Repeat the data. Keep each line identical.

━━ EXTRACTED INFORMATION

# cerebrotendinous xanthomatosis

Organism: Mus musculus
Source: Rat Genome Database disease ontology annotations
Evidence codes: ISO sequence orthology

A xanthomatosis that is characterized by a deficiency in the production of the bile acid, chenodeoxycholic acid that has material basis in homozygous or compound heterozygous mutation in the CYP27A1 gene, which encodes sterol 27-hydroxylase, on chromosome 2q35.

Genes annotated directly (41):
- Tmbim1 (transmembrane BAX inhibitor motif containing 1): ISO from ClinVar PMID:28492532
- Glb1l (galactosidase, beta 1-like): ISO from ClinVar PMID:28492532
- Pnkd (paroxysmal nonkinesiogenic dyskinesia): ISO from ClinVar PMID:28492532
- Aamp (angio-associated migratory protein): ISO from ClinVar PMID:28492532
- Ttll4 (tubulin tyrosine ligase-like family, member 4): ISO from ClinVar PMID:28492532
- Cnppd1 (cyclin Pas1/PHO80 domain containing 1): ISO from ClinVar PMID:28492532
- Slc11a1 (solute carrier family 11 (proton-coupled divalent metal ion transporters), member 1): ISO from ClinVar PMID:28492532
- Catip (ciliogenesis associated TTC17 interacting protein): ISO from ClinVar PMID:28492532
- Arpc2 (actin related protein 2/3 complex, subunit 2): ISO from ClinVar PMID:28492532
- Plcd4 (phospholipase C, delta 4): ISO from ClinVar PMID:28492532
- Obsl1 (obscurin-like 1): ISO from ClinVar PMID:28492532
- Slc23a3 (solute carrier family 23 (nucleobase transporters), member 3): ISO from ClinVar PMID:28492532
- Gmppa (GDP-mannose pyrophosphorylase A): ISO from ClinVar PMID:28492532
- Wnt10a (WNT family member 10A): ISO from ClinVar PMID:28492532
- Zfand2b (zinc finger, AN1 type domain 2B): ISO from ClinVar PMID:28492532
- Fev (FEV transcription factor, ETS family member): ISO from ClinVar PMID:28492532
- Cnot9 (CCR4-NOT transcription complex, subunit 9): ISO from ClinVar PMID:28492532
- Nhej1 (non-homologous end joining factor 1): ISO from ClinVar PMID:28492532
- Cyp27a1 (cytochrome P450, family 27, subfamily a, polypeptide 1): ISO from OMIM; ISO from ClinVar PMID:10206677; ISO from CTD PMID:12117727; 1 more
- Mir375 (microRNA 375): ISO from ClinVar PMID:28492532
- Dnajb2 (DnaJ heat shock protein family (Hsp40) member B2): ISO from ClinVar PMID:28492532
- Ankzf1 (ankyrin repeat and zinc finger domain containing 1): ISO from ClinVar PMID:28492532
- Cryba2 (crystallin, beta A2): ISO from ClinVar PMID:28492532
- Des (desmin): ISO from ClinVar PMID:28492532
- Usp37 (ubiquitin specific peptidase 37): ISO from ClinVar PMID:28492532
- Speg (SPEG complex locus): ISO from ClinVar PMID:28492532
- Resp18 (regulated endocrine-specific protein 18): ISO from ClinVar PMID:28492532
- Vil1 (villin 1): ISO from ClinVar PMID:28492532
- Mir26b (microRNA 26b): ISO from ClinVar PMID:28492532
- Tmem198 (transmembrane protein 198): ISO from ClinVar PMID:28492532
- Tuba4a (tubulin, alpha 4A): ISO from ClinVar PMID:28492532
- Ihh (Indian hedgehog): ISO from ClinVar PMID:28492532
- Atg9a (autophagy related 9A): ISO from ClinVar PMID:28492532
- Stk16 (serine/threonine kinase 16): ISO from ClinVar PMID:28492532
- Retreg2 (reticulophagy regulator family member 2): ISO from ClinVar PMID:28492532
- Gpbar1 (G protein-coupled bile acid receptor 1): ISO from ClinVar PMID:28492532
- Cfap65 (cilia and flagella associated protein 65): ISO from ClinVar PMID:28492532
- Dnpep (aspartyl aminopeptidase): ISO from ClinVar PMID:28492532
- Rnf25 (ring finger protein 25): ISO from ClinVar PMID:28492532
- Prrt2 (proline-rich transmembrane protein 2): ISO from ClinVar PMID:25741868
- Zfp142 (zinc finger protein 142): ISO from ClinVar PMID:28492532

Identifier: DOID:4810
Synonyms: cerebral cholesterinoses; cerebral cholesterinosis; cerebrotendinous xanthomatoses; cholestanol storage disease; CTX; Van Bogaert Scherer Epstein disease
Parent terms: is a lipid metabolism disorder; is a xanthomatosis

━━━━

## ANSWER BOX
# cerebrotendinous xanthomatosis

Organism: Mus musculus
Source: Rat Genome Database disease ontology annotations
Evidence codes: ISO sequence orthology

A xanthomatosis that is characterized by a deficiency in the production of the bile acid, chenodeoxycholic acid that has material basis in homozygous or compound heterozygous mutation in the CYP27A1 gene, which encodes sterol 27-hydroxylase, on chromosome 2q35.

Genes annotated directly (41):
- Tmbim1 (transmembrane BAX inhibitor motif containing 1): ISO from ClinVar PMID:28492532
- Glb1l (galactosidase, beta 1-like): ISO from ClinVar PMID:28492532
- Pnkd (paroxysmal nonkinesiogenic dyskinesia): ISO from ClinVar PMID:28492532
- Aamp (angio-associated migratory protein): ISO from ClinVar PMID:28492532
- Ttll4 (tubulin tyrosine ligase-like family, member 4): ISO from ClinVar PMID:28492532
- Cnppd1 (cyclin Pas1/PHO80 domain containing 1): ISO from ClinVar PMID:28492532
- Slc11a1 (solute carrier family 11 (proton-coupled divalent metal ion transporters), member 1): ISO from ClinVar PMID:28492532
- Catip (ciliogenesis associated TTC17 interacting protein): ISO from ClinVar PMID:28492532
- Arpc2 (actin related protein 2/3 complex, subunit 2): ISO from ClinVar PMID:28492532
- Plcd4 (phospholipase C, delta 4): ISO from ClinVar PMID:28492532
- Obsl1 (obscurin-like 1): ISO from ClinVar PMID:28492532
- Slc23a3 (solute carrier family 23 (nucleobase transporters), member 3): ISO from ClinVar PMID:28492532
- Gmppa (GDP-mannose pyrophosphorylase A): ISO from ClinVar PMID:28492532
- Wnt10a (WNT family member 10A): ISO from ClinVar PMID:28492532
- Zfand2b (zinc finger, AN1 type domain 2B): ISO from ClinVar PMID:28492532
- Fev (FEV transcription factor, ETS family member): ISO from ClinVar PMID:28492532
- Cnot9 (CCR4-NOT transcription complex, subunit 9): ISO from ClinVar PMID:28492532
- Nhej1 (non-homologous end joining factor 1): ISO from ClinVar PMID:28492532
- Cyp27a1 (cytochrome P450, family 27, subfamily a, polypeptide 1): ISO from OMIM; ISO from ClinVar PMID:10206677; ISO from CTD PMID:12117727; 1 more
- Mir375 (microRNA 375): ISO from ClinVar PMID:28492532
- Dnajb2 (DnaJ heat shock protein family (Hsp40) member B2): ISO from ClinVar PMID:28492532
- Ankzf1 (ankyrin repeat and zinc finger domain containing 1): ISO from ClinVar PMID:28492532
- Cryba2 (crystallin, beta A2): ISO from ClinVar PMID:28492532
- Des (desmin): ISO from ClinVar PMID:28492532
- Usp37 (ubiquitin specific peptidase 37): ISO from ClinVar PMID:28492532
- Speg (SPEG complex locus): ISO from ClinVar PMID:28492532
- Resp18 (regulated endocrine-specific protein 18): ISO from ClinVar PMID:28492532
- Vil1 (villin 1): ISO from ClinVar PMID:28492532
- Mir26b (microRNA 26b): ISO from ClinVar PMID:28492532
- Tmem198 (transmembrane protein 198): ISO from ClinVar PMID:28492532
- Tuba4a (tubulin, alpha 4A): ISO from ClinVar PMID:28492532
- Ihh (Indian hedgehog): ISO from ClinVar PMID:28492532
- Atg9a (autophagy related 9A): ISO from ClinVar PMID:28492532
- Stk16 (serine/threonine kinase 16): ISO from ClinVar PMID:28492532
- Retreg2 (reticulophagy regulator family member 2): ISO from ClinVar PMID:28492532
- Gpbar1 (G protein-coupled bile acid receptor 1): ISO from ClinVar PMID:28492532
- Cfap65 (cilia and flagella associated protein 65): ISO from ClinVar PMID:28492532
- Dnpep (aspartyl aminopeptidase): ISO from ClinVar PMID:28492532
- Rnf25 (ring finger protein 25): ISO from ClinVar PMID:28492532
- Prrt2 (proline-rich transmembrane protein 2): ISO from ClinVar PMID:25741868
- Zfp142 (zinc finger protein 142): ISO from ClinVar PMID:28492532

Identifier: DOID:4810
Synonyms: cerebral cholesterinoses; cerebral cholesterinosis; cerebrotendinous xanthomatoses; cholestanol storage disease; CTX; Van Bogaert Scherer Epstein disease
Parent terms: is a lipid metabolism disorder; is a xanthomatosis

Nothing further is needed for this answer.